[Lipoic acid biosynthesis, plants and bacteria, octanoyl-ACP => dihydrolipoyl-E2/H (module M00881, partly present)]
Step 1: Octanoyl-[acp] => [Lipoyl-carrier protein E2]-N6-octanoyl-L-lysine. Octanoyl-[acp] + Lipoyl-carrier protein E2 <=> [Lipoyl-carrier protein E2]-N6-octanoyl-L-lysine + Acyl-carrier protein (R12427, EC 2.3.1.181). Catalysed by lipoyltransferase 1: LIPT1.
Step 2: [Lipoyl-carrier protein E2]-N6-octanoyl-L-lysine => Enzyme N6-(dihydrolipoyl)lysine. [Lipoyl-carrier protein E2]-N6-octanoyl-L-lysine + [Fe-S] cluster scaffold protein carrying a [4Fe-4S]2+ cluster + 2 S-Adenosyl-L-methionine + 2 Reduced [2Fe-2S] ferredoxin + 8 H+ <=> Enzyme N6-(dihydrolipoyl)lysine + [Fe-S] cluster scaffold protein + 2 Hydrogen sulfide + 4 Fe2+ + 2 L-Methionine + 2 5'-Deoxyadenosine + 2 Oxidized [2Fe-2S] ferredoxin (R12423, EC 2.8.1.8). Catalysed by lipoyl synthase: LIAS.
Step 3: From the substrate of step 1: Octanoyl-[acp] => [Glycine cleavage system H]-N6-octanoyl-L-lysine. Reaction R12428 (LIPT2), as in step 1 of module M00883.
Step 4: [Glycine cleavage system H]-N6-octanoyl-L-lysine => Dihydrolipoylprotein. Reaction R12424 (LIAS), as in step 2 of module M00883.

[Further reactions]
  Links Enzyme N6-(dihydrolipoyl)lysine + 2-Methylpropanoyl-CoA and [Dihydrolipoyllysine-residue (2-methylpropanoyl)transferase] S-(2-methylpropanoyl)dihydrolipoyllysine. 2-Methylpropanoyl-CoA + Enzyme N6-(dihydrolipoyl)lysine <=> CoA + [Dihydrolipoyllysine-residue (2-methylpropanoyl)transferase] S-(2-methylpropanoyl)dihydrolipoyllysine (R02662, EC 2.3.1.168). Catalysed by 2-oxoisovalerate dehydrogenase E2 component (dihydrolipoyl transacylase): DBT (100174565).
  Links Enzyme N6-(dihydrolipoyl)lysine + (S)-2-Methylbutanoyl-CoA and [Dihydrolipoyllysine-residue (2-methylpropanoyl)transferase] S-(2-methylbutanoyl)dihydrolipoyllysine. (S)-2-Methylbutanoyl-CoA + Enzyme N6-(dihydrolipoyl)lysine <=> CoA + [Dihydrolipoyllysine-residue (2-methylpropanoyl)transferase] S-(2-methylbutanoyl)dihydrolipoyllysine (R03174, EC 2.3.1.168). Catalysed by 2-oxoisovalerate dehydrogenase E2 component (dihydrolipoyl transacylase): DBT.
  Links Enzyme N6-(dihydrolipoyl)lysine + 3-Methylbutanoyl-CoA and [Dihydrolipoyllysine-residue (2-methylpropanoyl)transferase] S-(3-methylbutanoyl)dihydrolipoyllysine. 3-Methylbutanoyl-CoA + Enzyme N6-(dihydrolipoyl)lysine <=> CoA + [Dihydrolipoyllysine-residue (2-methylpropanoyl)transferase] S-(3-methylbutanoyl)dihydrolipoyllysine (R04097, EC 2.3.1.168). Catalysed by 2-oxoisovalerate dehydrogenase E2 component (dihydrolipoyl transacylase): DBT.
  2-Oxoglutarate + Thiamin diphosphate => 3-Carboxy-1-hydroxypropyl-ThPP. 2-Oxoglutarate + Thiamin diphosphate <=> 3-Carboxy-1-hydroxypropyl-ThPP + CO2 (R00621, EC 1.2.4.2). Catalysed by 2-oxoglutarate dehydrogenase E1 component: OGDH (100172216), OGDHL (100173162).
  3-Carboxy-1-hydroxypropyl-ThPP + Enzyme N6-(lipoyl)lysine <=> [Dihydrolipoyllysine-residue succinyltransferase] S-succinyldihydrolipoyllysine + Thiamin diphosphate (R03316, EC 1.2.4.2). Catalysed by 2-oxoglutarate dehydrogenase E1 component: OGDH, OGDHL.
  Links Thiamin diphosphate + 3-Methyl-2-oxobutanoic acid and 2-Methyl-1-hydroxypropyl-ThPP. 3-Methyl-2-oxobutanoic acid + Thiamin diphosphate <=> 2-Methyl-1-hydroxypropyl-ThPP + CO2 (R07599, EC 1.2.4.4). Catalysed by 2-oxoisovalerate dehydrogenase E1 component subunit alpha: BCKDHA (100462553); 2-oxoisovalerate dehydrogenase E1 component subunit beta: BCKDHB (100173401).
  Links 2-Methyl-1-hydroxypropyl-ThPP + Enzyme N6-(lipoyl)lysine and Thiamin diphosphate + [Dihydrolipoyllysine-residue (2-methylpropanoyl)transferase] S-(2-methylpropanoyl)dihydrolipoyllysine. 2-Methyl-1-hydroxypropyl-ThPP + Enzyme N6-(lipoyl)lysine <=> [Dihydrolipoyllysine-residue (2-methylpropanoyl)transferase] S-(2-methylpropanoyl)dihydrolipoyllysine + Thiamin diphosphate (R07600, EC 1.2.4.4). Catalysed by 2-oxoisovalerate dehydrogenase E1 component subunit alpha: BCKDHA; 2-oxoisovalerate dehydrogenase E1 component subunit beta: BCKDHB.
  Links Thiamin diphosphate + 4-Methyl-2-oxopentanoate and 3-Methyl-1-hydroxybutyl-ThPP. 4-Methyl-2-oxopentanoate + Thiamin diphosphate <=> 3-Methyl-1-hydroxybutyl-ThPP + CO2 (R07601, EC 1.2.4.4). Catalysed by 2-oxoisovalerate dehydrogenase E1 component subunit alpha: BCKDHA; 2-oxoisovalerate dehydrogenase E1 component subunit beta: BCKDHB.
  Links 3-Methyl-1-hydroxybutyl-ThPP + Enzyme N6-(lipoyl)lysine and Thiamin diphosphate + [Dihydrolipoyllysine-residue (2-methylpropanoyl)transferase] S-(3-methylbutanoyl)dihydrolipoyllysine. 3-Methyl-1-hydroxybutyl-ThPP + Enzyme N6-(lipoyl)lysine <=> [Dihydrolipoyllysine-residue (2-methylpropanoyl)transferase] S-(3-methylbutanoyl)dihydrolipoyllysine + Thiamin diphosphate (R07602, EC 1.2.4.4). Catalysed by 2-oxoisovalerate dehydrogenase E1 component subunit alpha: BCKDHA; 2-oxoisovalerate dehydrogenase E1 component subunit beta: BCKDHB.
  Links Thiamin diphosphate + (S)-3-Methyl-2-oxopentanoic acid and 2-Methyl-1-hydroxybutyl-ThPP. (S)-3-Methyl-2-oxopentanoic acid + Thiamin diphosphate <=> 2-Methyl-1-hydroxybutyl-ThPP + CO2 (R07603, EC 1.2.4.4). Catalysed by 2-oxoisovalerate dehydrogenase E1 component subunit alpha: BCKDHA; 2-oxoisovalerate dehydrogenase E1 component subunit beta: BCKDHB.
  Links 2-Methyl-1-hydroxybutyl-ThPP + Enzyme N6-(lipoyl)lysine and Thiamin diphosphate + [Dihydrolipoyllysine-residue (2-methylpropanoyl)transferase] S-(2-methylbutanoyl)dihydrolipoyllysine. 2-Methyl-1-hydroxybutyl-ThPP + Enzyme N6-(lipoyl)lysine <=> [Dihydrolipoyllysine-residue (2-methylpropanoyl)transferase] S-(2-methylbutanoyl)dihydrolipoyllysine + Thiamin diphosphate (R07604, EC 1.2.4.4). Catalysed by 2-oxoisovalerate dehydrogenase E1 component subunit alpha: BCKDHA; 2-oxoisovalerate dehydrogenase E1 component subunit beta: BCKDHB.
  Thiamin diphosphate + 2-Oxoadipate => 4-Carboxy-1-hydroxybutyryl-ThPP. 2-Oxoadipate + Thiamin diphosphate <=> 4-Carboxy-1-hydroxybutyryl-ThPP + CO2 (R13166, EC 1.2.4.-). Catalysed by 2-oxoadipate dehydrogenase E1 component: DHTKD1 (100173320).
  4-Carboxy-1-hydroxybutyryl-ThPP + Enzyme N6-(lipoyl)lysine <=> [Dihydrolipoyllysine-residue succinyltransferase] S-glutaryldihydrolipoyllysine + Thiamin diphosphate (R13167, EC 1.2.4.-). Catalysed by 2-oxoadipate dehydrogenase E1 component: DHTKD1.
  [Dihydrolipoyllysine-residue succinyltransferase] S-glutaryldihydrolipoyllysine => Enzyme N6-(dihydrolipoyl)lysine + Glutaryl-CoA. Glutaryl-CoA + Enzyme N6-(dihydrolipoyl)lysine <=> CoA + [Dihydrolipoyllysine-residue succinyltransferase] S-glutaryldihydrolipoyllysine (R02571, EC 2.3.1.61). Catalysed by 2-oxoglutarate dehydrogenase E2 component (dihydrolipoamide succinyltransferase): 100440394, DLST (100460811).
  [Dihydrolipoyllysine-residue succinyltransferase] S-succinyldihydrolipoyllysine => Succinyl-CoA + Enzyme N6-(dihydrolipoyl)lysine. Succinyl-CoA + Enzyme N6-(dihydrolipoyl)lysine <=> CoA + [Dihydrolipoyllysine-residue succinyltransferase] S-succinyldihydrolipoyllysine (R02570, EC 2.3.1.61). Catalysed by 2-oxoglutarate dehydrogenase E2 component (dihydrolipoamide succinyltransferase): 100440394, DLST.
  (R)-Lipoate => Lipoyl-AMP. ATP + (R)-Lipoate <=> Diphosphate + Lipoyl-AMP (R07770, EC 6.3.1.20). Catalysed by medium-chain acyl-CoA ligase / lipoate-activating enzyme: 100444065, 100444423.
  Lipoyl-AMP => Enzyme N6-(lipoyl)lysine. Lipoyl-AMP + Lipoyl-carrier protein E2 <=> Enzyme N6-(lipoyl)lysine + AMP (R12450). Catalysed by lipoyltransferase 1: LIPT1.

..............................

=== WHAT TO DO ===
Among the lines above, find the one with "succinyltransferase): 100440394, DLST." and the one with "(R)-Lipoate => Lipoyl-AMP.". Quote both and everything between them, exactly.

=== RESULT ===
  [Dihydrolipoyllysine-residue succinyltransferase] S-succinyldihydrolipoyllysine => Succinyl-CoA + Enzyme N6-(dihydrolipoyl)lysine. Succinyl-CoA + Enzyme N6-(dihydrolipoyl)lysine <=> CoA + [Dihydrolipoyllysine-residue succinyltransferase] S-succinyldihydrolipoyllysine (R02570, EC 2.3.1.61). Catalysed by 2-oxoglutarate dehydrogenase E2 component (dihydrolipoamide succinyltransferase): 100440394, DLST.
  (R)-Lipoate => Lipoyl-AMP. ATP + (R)-Lipoate <=> Diphosphate + Lipoyl-AMP (R07770, EC 6.3.1.20). Catalysed by medium-chain acyl-CoA ligase / lipoate-activating enzyme: 100444065, 100444423.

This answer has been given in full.